MARIANE
— Você sabia disso o tempo todo, né? — falei com a Raquel, que entrou no quarto, logo depois de mim.
— Sabia, mas não o tempo todo. — ela abaixou a cabeça, parecia envergonhada. — Eu soube quando eles vieram pra cá...
— E nunca te passou pela cabeça em me falar?
— Eu não podia, cara. Pelo meu filho... — ainda olhava pro chão. — Eu também sofri, o início também foi difícil pra mim, esconder tudo do Victor, sabe? Eu não posso imaginar o que você passou, mas não leva tudo a ferro e fogo não.
— Muito fácil falar isso, né?! — ri debochada. — Vocês só pensaram em vocês, em seus próprios umbigos e eu é que não posso levar tudo à ferro e fogo? Eu me virei pra fazer com que eles se encontrassem, passei por cima das decisões do Danilo, sei lá que nome vocês o chamam agora...
— Alexandre.
— Pouco importa. — dei de ombros e continuei a falar. — Por que você não fez isso por eles antes? Por que eu tive que ficar na berlinda e depois disso, nem um "obrigada, cachorra", eu recebi? Hein? Muito fácil me usar como facilitadora, mas na hora de demonstrar hm pouquinho de gratidão, ninguém pôde. Eu só não vou embora daqui hoje porque não sei andar nessa merda e tô cansada pra caralho, mas amanhã, eu vou sumir daqui o mais cedo possível.
— Mariane, não é assim também, né cara? — passou a me olhar. — Você tá agindo como uma criança mimada, vamo ver legal isso. Você não ama o Danilo? Você não queria vê-lo fora do crime? Não queria poder viver com ele em paz? Sem estresse? Então, cara...Tu sabe muito bem que era isso ou ele morto de verdade, porque na cadeia ele não ia ficar, você conhece a peça. Eu entendo que você tá puta e eu não tiro a sua razão, porque se fosse eu no teu lugar, ficaria extremamente chateada, e faria até pior do que você tá fazendo, mas bota a mão na consciência, relaxa a mente e o corpo e tentar entender eles também. Não precisa nem compreender os pais dele, só compreende ele. Nós sabemos que ele só fez isso por amor a vocês. Ele mesmo já disse milhões de vezes que você e o Victor são a vida dele. Não faz nada de cabeça quente não.
Enquanto ela falava, eu só olhava pra frente. Olhava na direção dela, mas não era pra lá que eu estava olhando. Meu olhar estava distante e eu só absorvia as palavras e tentava dominar a minha raiva.
— Vou te deixar refletir aí, sozinha, no seu tempo. Se você precisar de alguma coisa, meu quarto é na porta da frente. — falou e saiu, encostando a porta.
A Raquel não está errada, mas também não quer dizer que eu esteja. Posso não aceitar o que eles fizeram comigo, não é mesmo? Posso me sentir usada? Posso. E é assim que eu me sinto.

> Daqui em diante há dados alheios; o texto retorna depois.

Paper: PMC4379512
Gene lists read by software from the paper's tables and supplementary files (Rummagene). Names were converted to human gene symbols, whatever the organism studied; row order is not kept.

Column: v1.xml-Table_2-Genetic_Mutation
Genes (7): AKT1, FSCB, MTOR, NDP, NF2, SMO, TET1
Paper: PMC6274862
Source: Rummagene, which extracts columns of genes from supplementary tables. Genes are given as human symbols even where the study used another organism, and not in the table's order.

Column: ijms-19-03497.nxml--UniProt_SWISS-
Caption: the amount of protein. The numerical emPAI value is shown on the right of **Table 1**  Identification of endogenous proteins contained in hADSC; mADSCPROT IDhADSCCOL6A3CALD1ANPEPLMO7FAPSTAT1MMECBR1ENGTPD52L2DPP4PAPSS2CTHRC1SCRN1CTTNmADSCHmgcs1Aldh2Esyt2Nedd4Pla2g4aFbln2Idi1HNRNPLAacsNqo1NEDD4L
Genes (17): HNRNPL, ENG, DPP4, ANPEP, CALD1, SCRN1, COL6A3, LMO7, FAP, CBR1, CTHRC1, PAPSS2, STAT1, MME, CTTN, NEDD4L, TPD52L2
Column: mmc2.xlsx-All-List_of_differentially_expressed_genes_DEGs
Genes (1096): STK17B, TIPIN, TFAP2C, HLA-DMB, CTNNA1, KRT8, SLPI, ENTPD8, KCNE1, OR5L1, POU2AF1, ATF2, GSTT4, XRCC2, MCCD1, KRT16, UGT2A3, RRM2B, PDSS1, NRSN1, FRG2, TMC8, RCC2, FGD2, TBC1D25, TMA7, MBOAT4, PSMG3, SGCA, NFE2L3, TRIM72, PHF24, CD79A, RPS29, PTPRCAP, ULBP2, TREML1, CYP2W1, HIGD1A, KRTAP10-3, KRTAP9-2, BAGE5, LMO1, DSP, HSD17B14, CCDC88B, PPDPF, MYH14, BAGE3, CCN5, BTBD6, NXF2, RORA, ARPC1B, MS4A10, OPN1MW3, TM4SF4, PRKRIP1, IL4R, IL7R, GALNT2, PERP, ADGRD2, LAT, CPD, BRINP1, WIPF3, NUS1, TTC31, SNRPE, FBRS, GPR3, AHNAK, HPS6, PTH2, ZNF140, SOCS3, OBSCN, KRTAP10-6, IRF6, DTD2, LY6G6C, PLAC8, RARG, TRIM48, FCGR2C, ANKMY1, CAMK2N2, TP53BP1, NBPF11, ZNF816, TGFBR3, CTLA4, KRTAP5-8, ACTR3B, SP7, TLE2, NDUFB7, TRIM64B, ANO1, MBD3L2, CFD, FTCD, PRR23D2, CD247, NTN5, NUTM2G, UTF1, DSC1, CPLX2, ASPNAT, DCN, IFNA14, BGN, KDM5C, CCDC86, SRSF11, SOCS1, DAPL1, CRYAB, DST, LCP2, PLIN5, CD22, POTEG, KRTAP9-6, HSPE1, TRAF3IP3, SPN, DEFB108B, ROGDI, CD274, FYB1, ANKRD20A1, CD79B, RAC2, FOXD4L4, NCF1, ERGIC3, RRP8, SNX20, GPAT2, PRAMEF1, NDUFA3, RNF212, P2RY8, VPS36, SLC24A4, B4GALT7, TNFRSF13C, TOMM5, RAD23B, STX1B, PHKG1, NPM1, TRIM51, DSTN, GPANK1, SPTAN1, VCF2, KATNB1, DNAI2, MRGPRE, TOB1, CD81, COL17A1, PRAMEF6, SPATA2L, ALOX5, LBHD1, GPR55, APOE, NUP210, OR4A5, GAGE10, BTC, KRT18, FABP1, ZEB1, OR2B11, AKR1B1, BICD2, PKP1, KRT15, ZNF138, RAC3, HCST, STC1, NUPR1, PEX6, NOTCH3, COL26A1, MFAP4, VCX3A, LILRB4, ZNF385A, ITGB4, TRAT1, COTL1, PATE2, OR1E1, ZNF776, C3orf22, LAPTM5, ARHGAP32, CISD2, ALOX15, CCDC107, CRTAP, TIMP2, NRSN2, TFAP2A, LYZ, SSBP4, LDB1, PRELID1, FAM90A1, ITGAX, C8orf74, PTH1R, COL7A1, ZNF461, TMEM278, SPDYE16, CDSN, TBX6, KRT14, H4C12, SLIT3, PRKD3, KCNH4, CFL1, PPP1R9B, BMERB1, PLA2G3, RHOF, KCNMA1, NOP14, PSG7, GSTM2, ERH, EPPK1, DEPDC1, FAM47B, EBI3, RTN4, NMUR1, LRIG3, OR2L2, PKNOX2, KRTAP10-9, SVIP, SPINK5, UBTFL1, DEFB4B, PPL, POTEE, ITK, TGM7, GOLGA7B, AHCTF1, IGLL5, TIMP1, AKR1B15, TTC36, STBD1, SNRPA1, ANXA5, TNC, KCNK4, ALDH3A2, RNPEP, ARHGAP45, TAGAP, ZDHHC24, SF1, NKX2-4, SAMD10, HNRNPCL4, KRT2, KCNK12, GRAPL, GJD4, CYB5R3, DSG1, CYP4Z1, IFI30, MAP2K2, PAX7, CTBP2, DUX1, KCTD11, FABP5, KHDC3L, LRG1, ST13, ZNF578, TNIK, SPAG11A, MYL12A, DEFB104A, TNFRSF13B, DHRS1, SLC25A52, METRN, KIDINS220, DDX50, LCE3D, CYP11B2, PPP1R2, KLHL41, ALDH2, TRAM1, SPDYE3, USP17L3, RGS3, RRN3, TNFRSF6B, PSMB10, SIRT6, EGFR, FCGR1A, LAPTM4A, SIPA1, IKZF1, EEF2K, PEAK3, ZNF610, PLEC, KCNJ9, RPP25, SUMO2, EMP1, CARD19, BIN2, OR4K15, SLC34A3, CDC50A, DNASE1L3, PLGLB1, FLG2, HRK, KRT1, SPARCL1, CTNNBIP1, TSEN2, PITPNM1, SPDYE5, GOLGA8S, TMEM63C, PRB3, AGAP9, LPCAT1, PLD4, CYS1, ANTKMT, NCKAP1, ENOSF1, OR4C12, CCT8L2, ITGB2, CCL2, CFAP410, CLEC3B, OLFML2A, USP17L11, ANKRD18A, NPB, FZD1, OR5V1, BARHL2, FRG1, SLA, PDE4D, MCRIP2, OR4F21, SERPINB4, TRIM49D2, BOLA2B, MAP4K5, FCF1, CA12, TUBB8, TGFBR3L, EPB41L4B, OSBP2, RGPD2, ZNF417, HAUS7, PARP14, CSF2RB, GOLGA6A, SLX1A, IMPDH1, JAK3, CCL19, HSPA2, ARHGAP9, CYB5R5, DUSP8, H1-7, PRAMEF18, OR10G4, PTPRF, IL21R, SSTR4, NAPA, GK, CCDC93, DCD, PROC, OR11H1, SERPINB7, HNRNPA1, WIF1, OR4D9, LFNG, EPS8L2, EMP2, SLC66A1, PPP1R18, KDM1A, GSTA1, H3C15, SERPINB3, MXD1, ZCCHC10, NUTM2F, PLPP7, SELL, MTCL3, SIGLEC14, RAPGEFL1, DND1, CD164, ANKRD30A, LTF, ADCYAP1, HMGN1, RAET1L, ECE2, TAS1R3, BNIP3L, PLEKHG5, PNRC1, BASP1, EEF2KMT, ECPAS, S100A9, AMH, HTRA1, KRTAP5-7, SLC35F5, KIR3DL1, ELOA2, TP53TG3B, MTHFD2, HNRNPCL3, TEDC2, DMKN, RPH3AL, IL13, FBXL8, KANK3, PIM2, PTBP1, SERPINB9, ZFP90, S100A7, OR2A2, FAM181B, RRAS, FBN3, PF4, RAN, BMS1, DMRTC1B, PYGB, TUBA3D, QPCTL, COL6A6, MGST3, TMSB10, C11orf21, OR8J1, ATAD3C, COL5A1, EPC1, TYMP, NBPF15, AEN, CARD8, HES7, BRWD1, NOL7, WAS, PRR13, SP140L, NCOR2, SEL1L3, DMRTC2, OFD1, CASZ1, TSPAN32, OR5H1, DUX4, CKS2, PRMT8, CFH, TTYH2, NSA2, MXRA5, PRAC1, CTAGE9, ZBTB46, KIR2DS1, IL20RB, OTOS, KLF5, DOK2, FAM3A, PRR4, RXRA, POFUT2, CGB2, WDR13, USP17L12, CST2, OR4S1, IGFBP5, SERPING1, RIOK2, SNAP91, SNORC, SPANXA2, NRBP2, COX10, BCAM, NKX1-1, ADRB1, CYBRD1, CCN2, GJC2, IL9R, ST3GAL2, MZT2B, ESPNL, CCNI, H3-4, DCLRE1C, CCND1, TRIM36, UGT2B10, LAMP2, SPTBN2, DEGS2, C1D, LCP1, MYO5B, PPIAL4F, ZIC3, TPM3, NLK, GFM2, AHNAK2, RNF144A, ACTL9, FBXO3, KRTAP12-4, CISH, DAND5, ANKRD30BL, YJU2B, TNFRSF4, NDRG2, XTBD1, CCNQ, TMEM250, CA6, H3Y2, ISCA1, CRYBB3, SPATA31A6, EPS8L1, THEMIS2, DYSF, LTB, ZNF625, TUBB6, NICN1, UBALD1, MIB2, RSF1, TACSTD2, CLIC3, NFIB, LAMC1, URI1, RAB36, PARD3, ZNF723, CXCL1, FLOT2, KLF4, OR8G1, DCHS2, MUL1, ITGA2, SDS, EXPH5, ITGA4, LIN7B, APC2, ABCC6, PPP4R2, ARL8A, SELE, APCDD1, ULBP1, IL2RG, CTU1, LIMD2, GPR141, CYP2A13, GUK1, WNT3, ABCD3, RRM2, REG3A, LYZL1, ARID1B, FANCC, IFNA16, NEUROG2, CCDC182, ADH1B, SBNO2, ADAM19, BOC, ECHDC2, PHB1, RPL7L1, HOXD1, ATP6V0A4, LYRM2, CDK2AP2, OR2L5, IRGC, COX17, MYPOP, PRKX, SLC35G6, CDC42BPG, MNDA, SNRPC, SELENOP, SLC22A23, SH3D19, REEP5, SRSF5, LLPH, SSBP3, CLEC18A, LAMA5, USP17L15, SPDYE2, CALHM2, NFIX, ELOC, XKR6, KRTAP10-7, ATRX, SLC25A19, COXFA4L3, FOXC2, OR56B4, HLA-DPA1, PARM1, OR5M8, LAMP1, EPHB6, ZNF765, AP4S1, SLC2A5, GNA15, SPTBN1, PRPF39, DDR1, DMRTA2, IZUMO4, MUCL1, TXNIP, KRTAP12-2, OR4C13, APOC3, ARRDC3, PPIAL4A, MIX23, PITX2, CLDN1, MAFK, CIRBP, SFTPC, KRT28, CCNYL1, ATP5F1B, ICAM2, FKBP9, GGTLC2, SLC39A4, MT1X, SLCO2B1, KIR2DS2, CYTIP, MSTO1, SPIN2B, GSN, ALDH3B2, SERPINB1, HSPD1, KLK2, MRGPRG, KRT80, CCDC88A, ELANE, SORBS3, TCF7, FLG, TLE5, OR5M1, NCALD, COX6A2, SARDH, POPDC2, PPIG, CHRNB4, CPEB3, ZNF519, CR1L, GOLGA8J, RAB4B, AMZ1, H1-0, VDAC1, SYT2, UGT2B7, MAPKBP1, APOD, SPATA31A5, ZNF124, CD63, GOLGA8A, SAP25, CALML5, SCEL, LGALS3, TNFSF13, CYBA, TBC1D3C, PTPRC, FERMT3, FAM90A26, GAN, PSG1, SLC35G4, ZNF346, GCNT3, SRGN, GPR4, SLFNL1, OR2M2, PRSS27, CRIM1, C1orf21, FAM236C, SPIC, DPPA3, SPATA24, ITM2B, FBLN1, S1PR3, ZFP36L1, SLC50A1, CHRNB1, TOMM40, OR4Q3, HSF4, SLC36A1, ZNF705A, TOMM20, TASOR2, GGT1, SPDYE11, GDF1, HAUS1, KRT38, CCL18, PSME2, MESP1, SPARC, NUMA1, BCAP31, GGTLC1, ATP5MG, SERPINA12, LAMB3, POLR2J3, EVX1, CCDC13, USP18, GAL3ST2, MESD, CHRFAM7A, TANC1, FBXW10, ESD, EFEMP1, PLPP3, ZNF587, CORO7, MRGPRX4, PITX3, MARCKSL1, IL18R1, CSDE1, BHLHE23, TAL1, AQP7, MEMO1, CDKN2D, SPANXA1, RPS10, HSD3B1, C9orf40, PTTG1, LORICRIN, NPFFR1, LAMB2, FAM114A1, ORM2, MS4A6E, GPR183, GZMB, ESRP1, PLA2R1, PRR20A, COIL, CCL13, CTSZ, PTGIR, NBPF6, CAV1, MAGEA4, HCLS1, HMGN2, SP9, ARHGAP35, TSC22D1, MSL1, NEURL2, JCHAIN, TCTN2, POF1B, SNRPG, WFDC2, CCL17, LPP, UBE2V1, SEPTIN10, TNFRSF10C, THAP12, LIMD1, ZDHHC12, IGSF6, DRD5, EIF4A2, OR5K3, ELOVL5, TTC33, SYT8, DIO3, DENND4C, RTP2, OR9Q2, YIF1A, NANOS3, HBA1, KRT6A, OR4K5, ZNF503, HOXB3, KRTAP12-3, SCGB1D2, B3GAT1, H2BC17, SLAMF8, ANKRD36, ITGB5, ZNF267, COPS5, LILRA6, CXCL14, CPE, OR8B8, USP17L17, NKX6-2, LRP1, FSTL1, PEX19, SLC4A1, KRTAP5-1, NNMT, SLC27A4, MRPL33, GAGE1, ANKRD36B, CD46, TMEM43, GGT5, FGFR4, HLA-DRB1, CD4, ARHGEF1, NFYA, MYH11, ZNF628, CLEC4G, NHSL3, NECAB2, SMTN, EID3, BEX4, S100A8, MUC17, CACUL1, PPP1R13L, MRGPRD, H4C7, ODAPH, DEGS1, ZNF93, SFT2D3, FGFR2, SNX19, CD2, ZNF771, DDX3Y, PDCL3, SPANXC, KLF16, GOLGA8F, PFDN5, ZNF761, ID4, FSCN1, LCE3B, FOXQ1, CTNNB1, PLCH2, GOLGA6L6, APBA3, RPL4, FEN1, DEFB103A, DLGAP3, BEGAIN, OR2A14, OR10G3, PSPH, OR5P3, CLRN2, DDX11, C4orf46, ZNF117, PI3, KLRB1, TIMP3, SLC38A2, KRT10, TARP, NUTM2A, MFSD6L, LINGO1, CT45A1, ITLN1, SH3BGRL3, CD48, DDX17, RPS11, IFNA4, H3C13, SIT1, CAST, SRD5A1, TGFBI, CD9, HSPA8, RPSA, CORO1A, GAS6, FOXD4L5, IRX6, OR4M2, EPHB1, KRT19, CENPB, GOLGA8N, CSF2RA, CTSC, ISG20, OR2M5, ITPR2, GPNMB, TCEA3, RRAD, KLRC2, EVI2B, TUBA3E, KRTAP5-10, APP, CCT3, ISL2, ZNF616, ZNF394, PSTPIP1, TNF, TIGIT, POU5F1, CDPF1, KRT23, CLEC10A, ZNF66, MUC3A, AURKAIP1, FAM86B1, EIF1, MST1, DEFA1B, IMPDH2, KRT77, KCNK7, MT1HL1, CCL3, CCR4, CLEC18C, PRRT1B, TTYH3, SCGB2A2, ARHGAP15, PHLDB1, GPC1, GNG5, ATP6V0B, FOXD4L1, METRNL, CSHL1, FCGR3A, KDM4B, KRT36, MGP, PGAM4, LAIR1, GALR3, IQCF1, ADGRG1, MAMSTR, RELA, OTUD7A, SBSN, SSX3, RACK1, PRRC2B, ZKSCAN1, ALG10B, PHAX, AZGP1, SYT3, IGFBP7, OR5H15, OR7E24, IL32, ZNF28, NR1I3, CCDC184, DRD4, HMGA2, ZNF845, FAM78A, B2M, SPRY1, TMEM26, LRRC26, ALG1L2, KRTAP9-1, MRPL35, WNT8A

Tomei um banho, botei um pijama e voltei pra cama, ainda não era tarde, mas eu não queria descer, não ia comer e planejava dormir, aliás, precisava. As palavras da Raquel ainda ecoavam em minha mente, principalmente a parte de tentar compreender o Danilo, Alexandre, sei lá... Quanto os pais dele, outra história, outra conversa.
Acabei adormecendo, e acordei com um bipe do meu celular, e pelo que vi, não era o primeiro. Ele estava cheio de notificações da minha madrinha, do Marcelo e da Jessica. Eu esqueci de avisar que havia chegado.
Gravei um áudio e enviei pra lista de transmissão. Mudei de lado na cama e vi uma bandeja na mesa de cabeceira, tinham algumas frutas, um sanduíche natural, suco, enfim, coisas que eu gosto de comer.
Levantei um pouco o corpo, peguei uma uva e logo avistei um bilhete, pegando-o em seguida.
"Mais uma vez, te peço desculpas. Eu te amo além do que você imagina. Se quiser dormir agarradinha, meu quarto é o da porta ao lado. Te espero!"